One subsystem of Path2Models BMID000000140345, a genome-scale metabolic model of Meleagris gallopavo: 20 reactions and 23 genes.
The model assigns no subsystems; reactions are grouped by the KEGG pathway of their KEGG reaction. Arrows are two-way because the pipeline did not curate directions.

1. inosine triphosphate pyrophosphatase, EC 3.6.1.19
   H2O + 6-Thioinosine-5'-triphosphate <-> H(+) + diphosphate(3-) + 6-Thioinosine 5'-monophosphate  (intracellular)
   Genes: ITPA

2. 6-thioinosine 5'-monophosphate:diphosphate phospho-D-ribosyltransferase, EC 2.4.2.8
   purine-6-thiol + 5-phosphoribosyl diphosphate <-> diphosphate(3-) + 6-Thioinosine 5'-monophosphate  (intracellular)
   Genes: HPRT1

3. 6-thioinosine 5'-monophosphate:NAD+ oxidoreductase, EC 1.1.1.205
   H2O + NAD(+) + 6-Thioinosine 5'-monophosphate <-> H(+) + NADH(2-) + 6-Thioxanthine 5'-monophosphate  (intracellular)
   Genes: IMPDH2

4. 6-thioxanthine 5'-monophosphate:L-glutamine amido-ligase (AMP-forming), EC 6.3.5.2
   H2O + ATP + L-glutamine zwitterion + 6-Thioxanthine 5'-monophosphate <-> 2 H(+) + diphosphate(3-) + AMP + L-glutamate + 6-Thioguanosine monophosphate  (intracellular)
   Genes: GMPS

5. 6-thioguanosine monophosphate:diphosphate phospho-D-ribosyltransferase, EC 2.4.2.8
   diphosphate(3-) + 6-Thioguanosine monophosphate <-> Thioguanine + 5-phosphoribosyl diphosphate  (intracellular)
   Genes: HPRT1

6. 6-methylthiopurine 5'-monophosphate ribonucleotide:diphosphate phospho-D-ribosyltransferase, EC 2.4.2.8
   6-methylthiopurine + 5-phosphoribosyl diphosphate <-> diphosphate(3-) + 6-Methylthioinosine-5'-monophosphate  (intracellular)
   Genes: HPRT1

7. 5-fluorouridine monophosphate:diphosphate phospho-alpha-D-ribosyl-transferase, EC 2.4.2.10, 2.4.2.9
   5-phosphoribosyl diphosphate + 5-FU <-> diphosphate(3-) + 5-Fluorouridine monophosphate  (intracellular)
   Genes: UMPS

8. ATP:5-fluorouridine 5'-phosphotransferase, EC 2.7.1.48
   ATP + 5-fluorouridine <-> ADP + 5-Fluorouridine monophosphate  (intracellular)
   Genes: UCK1 or UCK2 or UCKL1

9. 6-mercaptopurin:oxygen oxidoreductase, EC 1.17.3.2
   2 hydrogen peroxide + 6-Thiourate <-> purine-6-thiol + 2 H2O + 2 dioxygen  (intracellular)
   Genes: XDH

10. R08257, EC 1.14.14.1
   glutaraldehyde + 2 H2O + 2 an oxidized flavoprotein + NPC <-> 2 a reduced flavoprotein + 2 dioxygen + Irinotecan  (intracellular)
   Genes: CYP3A80 or CYP3A37

11. R08256, EC 1.14.14.1
   APC <-> Irinotecan  (intracellular)
   Genes: CYP3A80 or CYP3A37

12. acetyl-CoA: isoniazid N-acetyltransferase, EC 2.3.1.5
   CoA + N'-acetylisoniazid <-> acetyl-CoA(4-) + isoniazide  (intracellular)
   Genes: LOC100548608 or LOC100548761 or LOC100549991

13. acetyl-CoA:acetylhydrazine N-acetyltransferase, EC 2.3.1.5
   CoA + N,N'-Diacetylhydrazine <-> acetyl-CoA(4-) + acetohydrazide  (intracellular)
   Genes: LOC100548608 or LOC100548761 or LOC100549991

14. 5-fluorouridine:phosphate alpha-D-ribosyltransferase, EC 2.4.2.3
   5-fluorouridine + phosphate <-> alpha-D-ribose 1-phosphate(2-) + 5-FU  (intracellular)
   Genes: UPP1 or UPP2

15. 5,6-dihydro-5-fluorouracil:NADP+ 5-oxidoreductase, EC 1.3.1.1, 1.3.1.2
   H(+) + NADPH + 5-FU <-> NADP(+) + 5,6-Dihydro-5-fluorouracil  (intracellular)
   Genes: DPYD

16. 5,6-dihydro-5-fluorouracil amidohydrolase, EC 3.5.2.2
   H2O + 5,6-Dihydro-5-fluorouracil <-> H(+) + 2-Fluoro-3-ureidopropionic acid  (intracellular)
   Genes: DPYS

17. alpha-fluoro-beta-ureidopropionic acid amidohydrolase, EC 3.5.1.6
   2 H(+) + H2O + 2-Fluoro-3-ureidopropionic acid <-> alpha-Fluoro-beta-alanine + CO(2) + NH4(+)  (intracellular)
   Genes: UPB1

18. ATP:5-fluorodeoxyuridine 5'-phosphotransferase, EC 2.7.1.21
   H(+) + F-dUMP + ADP <-> ATP + 5-fluoro-2'-deoxyuridine  (intracellular)
   Genes: TK2 or TK1

19. R08259, EC 2.4.1.17
   H(+) + UDP + SN-38G <-> SN-38 + UDP-alpha-D-glucuronate(3-)  (intracellular)
   Genes: LOC100549312

20. SN38 glucuronide glucuronosohydrolase, EC 3.2.1.31
   H2O + SN-38G <-> D-glucopyranuronate + SN-38  (intracellular)
   Genes: GUSB

Subsystem: Drug metabolism - other enzymes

WHAT YOU WILL DO:
Of all the entries above, output exactly the lines between the one holding "2 hydrogen peroxide" and the one holding "10. R08257, EC 1.14.14.1", inclusive.

EXERCISE RESPONSE:
   2 hydrogen peroxide + 6-Thiourate <-> purine-6-thiol + 2 H2O + 2 dioxygen  (intracellular)
   Genes: XDH

10. R08257, EC 1.14.14.1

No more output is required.